Признать это означало провалить миссию. И 10 ноября Герберштейн прислал Василию III пространное письмо, в котором обосновывал необходимость возвращения Смоленска. Он назвал бездоказательными обвинения в адрес Сигизмунда I в клятвопреступлении, нарушении существовавших договоренностей, связях с Крымом и наведении татар на Русь. По мнению Герберштейна, если король и платил татарам, так только выкупая мир для себя, но вовсе не науськивая их при этом на других христианских государей. Василий III должен доказать всему миру, что он взял Смоленск не из-за корысти и охоты до чужого добра, а из благородных побуждений, борясь за правду, как он ее понимал. Он доказал свою силу в этой борьбе — так пусть же теперь сделает жест и вернет Смоленск, что его весьма возвысит в глазах христианского мира. Этот поступок принесет Василию славу индийского царя Пирра, который вернул римлянам 200 пленных, или славу Максимилиана, который вернул венецианцам взятую Верону{5}. Тогда и император, к тебе «дружебнейший», станет еще «дружебнее».

Аргументы были слабоваты. «Дружебнейший» император не далее как несколько лет назад коварно обманул с выгодным для России договором. Мнение христианского мира для московского государя было весьма трудно воображаемым понятием, и, кроме того, он имел весьма размытые представления о царе Поре / Пирре и возвращении Вероны. Василию III было ясно одно: посредник Герберштейн на самом деле играет на стороне Сигизмунда I. К тому же Василия III задело пренебрежительное отношение к судьбе его сестры Елены, невнимание имперского посла к фактам переговоров Сигизмунда I с Крымом, его откровенное нежелание вникать в сложные перипетии развития владельческих прав монархов Восточной Европы на ту или иную землю. От Василия III хотят демонстрации благородства — но где же эта демонстрация со стороны Сигизмунда? 12 ноября 1517 года переговоры были завершены, литовских послов «бездельно» отправили из Москвы. Государь подтвердил, что он тоже хочет мира, но выдвинутые литовской стороной условия неприемлемы. Смоленска он не отдаст. Войны не боится. Герберштейн страшно переживал. Посольская книга так передает его слова: «Я трудился и делал и не нашел посредничества, и если была бы на это надежда — я бы еще трудился, но никто этого не хочет». Он написал еще одно письмо Василию III, в котором рассказал об обстоятельствах возвращения Вероны (раз русский государь их не знает), много рассуждал о правовой стороне спора о наследстве Елены Ивановны, даже обещал добиться выдачи виновных в ее гибели (если удастся договориться по главным вопросам). Он потому не верит в роль Сигизмунда I в науськивании татар на Русь, оправдывался Герберштейн, что эту клевету на благородного польского короля возвели татарские пленные — разве им можно верить? Далее шли рассуждения о роли монарха в истории и о том, как бы возвысил возврат Смоленска Василия III[159].

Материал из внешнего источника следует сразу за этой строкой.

filtered-Reactions.tbl (DriesClose/Validation-PaRMMoSaHN): guanosine deoxyribonucleotides de novo biosynthesis I
Organism: an organism or community that the file does not name
5 reactions and 2 genes.

1. 2'-Deoxyadenosine 5'-diphosphate:oxidized-thioredoxin 2'-oxidoreductase, EC 1.17.4.1
   ADP + trdrd -> H2O + dADP + trdox  (cytosol)
   Genes: KDHFCO_08005 and KDHFCO_08010

2. 2'-Deoxyribonucleoside diphosphate:oxidized-thioredoxin 2'-oxidoreductase, EC 1.17.4.1
   H2O + trdox + 2'-Deoxyribonucleoside diphosphate <-> trdrd + Ribonucleoside diphosphate  (cytosol)
   Genes: KDHFCO_08005 and KDHFCO_08010

3. 2'-Deoxyguanosine 5'-diphosphate:oxidized-thioredoxin 2'-oxidoreductase, EC 1.17.4.1
   GDP + trdrd -> H2O + dGDP + trdox  (cytosol)
   Genes: KDHFCO_08005 and KDHFCO_08010

4. 2'-Deoxyuridine 5'-diphosphate:oxidized-thioredoxin 2'-oxidoreductase, EC 1.17.4.1
   UDP + trdrd -> H2O + dUDP + trdox  (cytosol)
   Genes: KDHFCO_08005 and KDHFCO_08010

5. 2'-Deoxycytidine diphosphate:oxidized-thioredoxin 2'-oxidoreductase, EC 1.17.4.1
   CDP + trdrd -> H2O + dCDP + trdox  (cytosol)
   Genes: KDHFCO_08005 and KDHFCO_08010

Genes: KDHFCO_08005, KDHFCO_08010
139. Lysophospholipase L2 (2-acylglycerophosphotidate, n-C18:1)
   2-octadec-11-enoyl-sn-glycerol 3-phosphate + H2O => Glycerol 3-phosphate + 2 H+ + octadecenoate (n-C18:1)  (cytosol)
   Genes: g.29600.CDS.1367

140. Lysophospholipase L2 (2-acylglycerophosphoethanolamine, n-C12:0)
   2-Acyl-sn-glycero-3-phosphoethanolamine (n-C12:0) + H2O => laurate + sn-Glycero-3-phosphoethanolamine + H+  (cytosol)
   Genes: g.29600.CDS.1367

141. Lysophospholipase L2 (2-acylglycerophosphoethanolamine, n-C14:0)
   2-Acyl-sn-glycero-3-phosphoethanolamine (n-C14:0) + H2O => sn-Glycero-3-phosphoethanolamine + H+ + tetradecanoate (n-C14:0)  (cytosol)
   Genes: g.29600.CDS.1367

142. Lysophospholipase L2 (2-acylglycerophosphoethanolamine, n-C14:1)
   2-Acyl-sn-glycero-3-phosphoethanolamine (n-C14:1) + H2O => sn-Glycero-3-phosphoethanolamine + H+ + tetradecenoate (n-C14:1)  (cytosol)
   Genes: g.29600.CDS.1367

143. Lysophospholipase L2 (2-acylglycerophosphoethanolamine, n-C16:0), EC 3.1.1.5
   2-Acyl-sn-glycero-3-phosphoethanolamine (n-C16:0) + H2O => sn-Glycero-3-phosphoethanolamine + H+ + Hexadecanoate (n-C16:0)  (cytosol)
   Genes: g.29600.CDS.1367

144. Lysophospholipase L2 (2-acylglycerophosphoethanolamine, n-C16:1)
   2-Acyl-sn-glycero-3-phosphoethanolamine (n-C16:1) + H2O => sn-Glycero-3-phosphoethanolamine + H+ + Hexadecenoate (n-C16:1)  (cytosol)
   Genes: g.29600.CDS.1367

145. Lysophospholipase L2 (2-acylglycerophosphoethanolamine, n-C18:0), EC 3.1.1.5
   2-Acyl-sn-glycero-3-phosphoethanolamine (n-C18:0) + H2O => sn-Glycero-3-phosphoethanolamine + H+ + octadecanoate (n-C18:0)  (cytosol)
   Genes: g.29600.CDS.1367

146. Lysophospholipase L2 (2-acylglycerophosphoethanolamine, n-C18:1)
   2-Acyl-sn-glycero-3-phosphoethanolamine (n-C18:1) + H2O => sn-Glycero-3-phosphoethanolamine + H+ + octadecenoate (n-C18:1)  (cytosol)
   Genes: g.29600.CDS.1367

147. Lysophospholipase L2 (2-acylglycerophosphoglycerol, n-C12:0)
   2-Acyl-sn-glycero-3-phosphoglycerol (n-C12:0) + H2O => laurate + Glycerophosphoglycerol + H+  (cytosol)
   Genes: g.29600.CDS.1367

148. Lysophospholipase L2 (2-acylglycerophosphoglycerol, n-C14:0)
   2-Acyl-sn-glycero-3-phosphoglycerol (n-C14:0) + H2O => Glycerophosphoglycerol + H+ + tetradecanoate (n-C14:0)  (cytosol)
   Genes: g.29600.CDS.1367

149. Lysophospholipase L2 (2-acylglycerophosphoglycerol, n-C14:1)
   2-Acyl-sn-glycero-3-phosphoglycerol (n-C14:1) + H2O => Glycerophosphoglycerol + H+ + tetradecenoate (n-C14:1)  (cytosol)
   Genes: g.29600.CDS.1367

150. Lysophospholipase L2 (2-acylglycerophosphoglycerol, n-C16:0)
   2-Acyl-sn-glycero-3-phosphoglycerol (n-C16:0) + H2O => Glycerophosphoglycerol + H+ + Hexadecanoate (n-C16:0)  (cytosol)
   Genes: g.29600.CDS.1367

151. Lysophospholipase L2 (2-acylglycerophosphoglycerol, n-C16:1)
   2-Acyl-sn-glycero-3-phosphoglycerol (n-C16:1) + H2O => Glycerophosphoglycerol + H+ + Hexadecenoate (n-C16:1)  (cytosol)
   Genes: g.29600.CDS.1367

152. Lysophospholipase L2 (2-acylglycerophosphoglycerol, n-C18:0)
   2-Acyl-sn-glycero-3-phosphoglycerol (n-C18:0) + H2O => Glycerophosphoglycerol + H+ + octadecanoate (n-C18:0)  (cytosol)
   Genes: g.29600.CDS.1367

153. Lysophospholipase L2 (2-acylglycerophosphoglycerol, n-C18:1)
   2-Acyl-sn-glycero-3-phosphoglycerol (n-C18:1) + H2O => Glycerophosphoglycerol + H+ + octadecenoate (n-C18:1)  (cytosol)
   Genes: g.29600.CDS.1367

154. Phosphoethanolamine Cytidyltransferase, EC 2.7.7.14
   CTP + O-phosphonatoethanaminium(1-) + H+ => CDP-ethanolamine(1-) + Diphosphate  (cytosol)
   Genes: g.29600.CDS.2260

В конце своей миссии Герберштейн от имени императора Максимилиана попытался заступиться за Михаила Глинского и попросил отпустить того к императору. Ему ответили, что этого никак нельзя: князь в очередной раз меняет веру: был православным, стал католиком, теперь опять хочет в православие. Духовенство испытывает, насколько искренне его желание и не хочет ли он через возврат в православие облегчить свою тюремную участь. Пока этот важный вопрос не выяснится, Глинского отпустить невозможно, иначе можно ненароком и его душу загубить. 22 ноября 1517 года, так и не добившись успеха ни в одном вопросе, Герберштейн уехал из Москвы.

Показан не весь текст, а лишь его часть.